■ PROBLEM
Copy each line below in which the string "diphosphate" appears.
Start of Block
L-tryptophan reversible transport via proton symport (periplasm) | H+ [periplasm] + L-Tryptophan [periplasm] ⇌ H+ [cytosol] + L-Tryptophan [cytosol] | several | - | WP_002668085.1 or WP_040359965.1 | -
L-valine reversible transport via proton symport (periplasm) | H+ [periplasm] + L-Valine [periplasm] ⇌ H+ [cytosol] + L-Valine [cytosol] | several | - | WP_002670317.1 | -
Indole transport via proton symport, irreversible (periplasm) | H+ [cytosol] + Indole [cytosol] → H+ [periplasm] + Indole [periplasm] | several | - | WP_002665836.1 | -
Indole transport via proton symport, reversible (periplasm) | H+ [periplasm] + Indole [periplasm] ⇌ H+ [cytosol] + Indole [cytosol] | several | - | WP_040359965.1 | -
Pathway: Peptidoglycan biosynthesis - Sphingopyxis alaskensis
KEGG pathway sal00550
Organism: Sphingopyxis alaskensis (Prokaryotes > Bacteria > Alphaproteobacteria > Sphingopyxis)
Class: Metabolism > Glycan biosynthesis and metabolism

Reactions
- UDP-N-acetyl-alpha-D-glucosamine => UDP-N-acetyl-3-(1-carboxyvinyl)-D-glucosamine. Phosphoenolpyruvate + UDP-N-acetyl-alpha-D-glucosamine <=> UDP-N-acetyl-3-(1-carboxyvinyl)-D-glucosamine + Orthophosphate (R00660, EC 2.5.1.7). Catalysed by UDP-N-acetylglucosamine 1-carboxyvinyltransferase: Sala_0499.
- UDP-N-acetyl-3-(1-carboxyvinyl)-D-glucosamine => UDP-N-acetylmuramate. UDP-N-acetylmuramate + NAD+ <=> UDP-N-acetyl-3-(1-carboxyvinyl)-D-glucosamine + NADH + H+ (R03191, EC 1.3.1.98). Catalysed by UDP-N-acetylmuramate dehydrogenase: Sala_1879.
- UDP-N-acetylmuramate => UDP-N-acetylmuramoyl-L-alanine. ATP + UDP-N-acetylmuramate + L-Alanine <=> ADP + Orthophosphate + UDP-N-acetylmuramoyl-L-alanine (R03193, EC 6.3.2.8). Catalysed by UDP-N-acetylmuramate--alanine ligase: Sala_1880, Sala_1899.
- UDP-N-acetylmuramoyl-L-alanine => UDP-N-acetylmuramoyl-L-alanyl-D-glutamate. ATP + UDP-N-acetylmuramoyl-L-alanine + D-Glutamate <=> ADP + Orthophosphate + UDP-N-acetylmuramoyl-L-alanyl-D-glutamate (R02783, EC 6.3.2.9). Catalysed by UDP-N-acetylmuramoylalanine--D-glutamate ligase: Sala_1883.
- UDP-N-acetylmuramoyl-L-alanyl-gamma-D-glutamyl-L-lysine + D-Alanyl-D-alanine => UDPMurNAc(oyl-L-Ala-D-gamma-Glu-L-Lys-D-Ala-D-Ala). ATP + UDP-N-acetylmuramoyl-L-alanyl-gamma-D-glutamyl-L-lysine + D-Alanyl-D-alanine <=> ADP + Orthophosphate + UDPMurNAc(oyl-L-Ala-D-gamma-Glu-L-Lys-D-Ala-D-Ala) (R04573, EC 6.3.2.10). Catalysed by UDP-N-acetylmuramoyl-tripeptide--D-alanyl-D-alanine ligase: Sala_1885.
- UDPMurNAc(oyl-L-Ala-D-gamma-Glu-L-Lys-D-Ala-D-Ala) + di-trans,poly-cis-Undecaprenyl phosphate => MurAc(oyl-L-Ala-D-gamma-Glu-L-Lys-D-Ala-D-Ala)-diphospho-undecaprenol. UDPMurNAc(oyl-L-Ala-D-gamma-Glu-L-Lys-D-Ala-D-Ala) + di-trans,poly-cis-Undecaprenyl phosphate <=> UMP + MurAc(oyl-L-Ala-D-gamma-Glu-L-Lys-D-Ala-D-Ala)-diphospho-undecaprenol (R05629, EC 2.7.8.13). Catalysed by phospho-N-acetylmuramoyl-pentapeptide-transferase: Sala_1884.
- MurAc(oyl-L-Ala-D-gamma-Glu-L-Lys-D-Ala-D-Ala)-diphospho-undecaprenol => Undecaprenyl-diphospho-N-acetylmuramoyl-(N-acetylglucosamine)-L-alanyl-gamma-D-glutamyl-L-lysyl-D-alanyl-D-alanine. MurAc(oyl-L-Ala-D-gamma-Glu-L-Lys-D-Ala-D-Ala)-diphospho-undecaprenol + UDP-N-acetyl-alpha-D-glucosamine <=> Undecaprenyl-diphospho-N-acetylmuramoyl-(N-acetylglucosamine)-L-alanyl-gamma-D-glutamyl-L-lysyl-D-alanyl-D-alanine + UDP (R05662, EC 2.4.1.227). Catalysed by UDP-N-acetylglucosamine--N-acetylmuramyl-(pentapeptide) pyrophosphoryl-undecaprenol N-acetylglucosamine transferase: Sala_1881.
- UDP-N-acetylmuramoyl-L-alanyl-D-glutamate => UDP-N-acetylmuramoyl-L-alanyl-gamma-D-glutamyl-meso-2,6-diaminopimelate. ATP + UDP-N-acetylmuramoyl-L-alanyl-D-glutamate + meso-2,6-Diaminoheptanedioate <=> ADP + Orthophosphate + UDP-N-acetylmuramoyl-L-alanyl-gamma-D-glutamyl-meso-2,6-diaminopimelate (R02788, EC 6.3.2.13). Catalysed by UDP-N-acetylmuramoyl-L-alanyl-D-glutamate--2,6-diaminopimelate ligase: Sala_1886.
- UDP-N-acetylmuramoyl-L-alanyl-gamma-D-glutamyl-meso-2,6-diaminopimelate + D-Alanyl-D-alanine => UDP-N-acetylmuramoyl-L-alanyl-D-glutamyl-6-carboxy-L-lysyl-D-alanyl-D-alanine. ATP + UDP-N-acetylmuramoyl-L-alanyl-gamma-D-glutamyl-meso-2,6-diaminopimelate + D-Alanyl-D-alanine <=> ADP + Orthophosphate + UDP-N-acetylmuramoyl-L-alanyl-D-glutamyl-6-carboxy-L-lysyl-D-alanyl-D-alanine (R04617, EC 6.3.2.10). Catalysed by UDP-N-acetylmuramoyl-tripeptide--D-alanyl-D-alanine ligase: Sala_1885.
- UDP-N-acetylmuramoyl-L-alanyl-D-glutamyl-6-carboxy-L-lysyl-D-alanyl-D-alanine + di-trans,poly-cis-Undecaprenyl phosphate => Undecaprenyl-diphospho-N-acetylmuramoyl-L-alanyl-D-glutamyl-meso-2,6-diaminopimeloyl-D-alanyl-D-alanine. UDP-N-acetylmuramoyl-L-alanyl-D-glutamyl-6-carboxy-L-lysyl-D-alanyl-D-alanine + di-trans,poly-cis-Undecaprenyl phosphate <=> UMP + Undecaprenyl-diphospho-N-acetylmuramoyl-L-alanyl-D-glutamyl-meso-2,6-diaminopimeloyl-D-alanyl-D-alanine (R05630, EC 2.7.8.13). Catalysed by phospho-N-acetylmuramoyl-pentapeptide-transferase: Sala_1884.
- Undecaprenyl-diphospho-N-acetylmuramoyl-L-alanyl-D-glutamyl-meso-2,6-diaminopimeloyl-D-alanyl-D-alanine => Undecaprenyl-diphospho-N-acetylmuramoyl-(N-acetylglucosamine)-L-alanyl-D-glutamyl-meso-2,6-diaminopimeloyl-D-alanyl-D-alanine. Undecaprenyl-diphospho-N-acetylmuramoyl-L-alanyl-D-glutamyl-meso-2,6-diaminopimeloyl-D-alanyl-D-alanine + UDP-N-acetyl-alpha-D-glucosamine <=> Undecaprenyl-diphospho-N-acetylmuramoyl-(N-acetylglucosamine)-L-alanyl-D-glutamyl-meso-2,6-diaminopimeloyl-D-alanyl-D-alanine + UDP (R05032, EC 2.4.1.227). Catalysed by UDP-N-acetylglucosamine--N-acetylmuramyl-(pentapeptide) pyrophosphoryl-undecaprenol N-acetylglucosamine transferase: Sala_1881.
- UDP-N-acetyl-3-(1-carboxyvinyl)-D-glucosamine => UDP-N-acetylmuramate. UDP-N-acetylmuramate + NADP+ <=> UDP-N-acetyl-3-(1-carboxyvinyl)-D-glucosamine + NADPH + H+ (R03192, EC 1.3.1.98). Catalysed by UDP-N-acetylmuramate dehydrogenase: Sala_1879.
- D-Alanine <=> D-Alanyl-D-alanine. ATP + 2 D-Alanine <=> ADP + Orthophosphate + D-Alanyl-D-alanine (R01150, EC 6.3.2.4). Catalysed by D-alanine-D-alanine ligase: Sala_1878.
- trans,trans-Farnesyl diphosphate => di-trans,poly-cis-Undecaprenyl diphosphate. trans,trans-Farnesyl diphosphate + 8 Isopentenyl diphosphate <=> di-trans,poly-cis-Undecaprenyl diphosphate + 8 Diphosphate (R06447, EC 2.5.1.31). Catalysed by undecaprenyl diphosphate synthase: Sala_1956.
- di-trans,poly-cis-Undecaprenyl diphosphate => di-trans,poly-cis-Undecaprenyl phosphate. di-trans,poly-cis-Undecaprenyl diphosphate + H2O <=> di-trans,poly-cis-Undecaprenyl phosphate + Orthophosphate (R05627, EC 3.6.1.27). Catalysed by undecaprenyl-diphosphatase: Sala_2137.

Other genes on the map
- Sala_1747: Monofunctional biosynthetic peptidoglycan transglycosylase [K03814; EC 2.4.99.28]
- Sala_3176: glycosyl transferase, family 51 [K05366; EC 2.4.99.28, 3.4.16.4]
- Sala_2976: Penicillin-binding protein 1A [K05366; EC 2.4.99.28, 3.4.16.4]
- Sala_1453: Penicillin-binding protein 1A [K05366; EC 2.4.99.28, 3.4.16.4]
- Sala_2383: Penicillin-binding protein 1C [K05367; EC 2.4.99.28]
- Sala_1630: peptidoglycan glycosyltransferase [K05515; EC 3.4.16.4]
- Sala_1887: Peptidoglycan glycosyltransferase [K03587; EC 3.4.16.4]
- Sala_1256: Serine-type D-Ala-D-Ala carboxypeptidase [K07258; EC 3.4.16.4]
End of Block
■ FINAL ANSWER
- trans,trans-Farnesyl diphosphate => di-trans,poly-cis-Undecaprenyl diphosphate. trans,trans-Farnesyl diphosphate + 8 Isopentenyl diphosphate <=> di-trans,poly-cis-Undecaprenyl diphosphate + 8 Diphosphate (R06447, EC 2.5.1.31). Catalysed by undecaprenyl diphosphate synthase: Sala_1956.
- di-trans,poly-cis-Undecaprenyl diphosphate => di-trans,poly-cis-Undecaprenyl phosphate. di-trans,poly-cis-Undecaprenyl diphosphate + H2O <=> di-trans,poly-cis-Undecaprenyl phosphate + Orthophosphate (R05627, EC 3.6.1.27). Catalysed by undecaprenyl-diphosphatase: Sala_2137.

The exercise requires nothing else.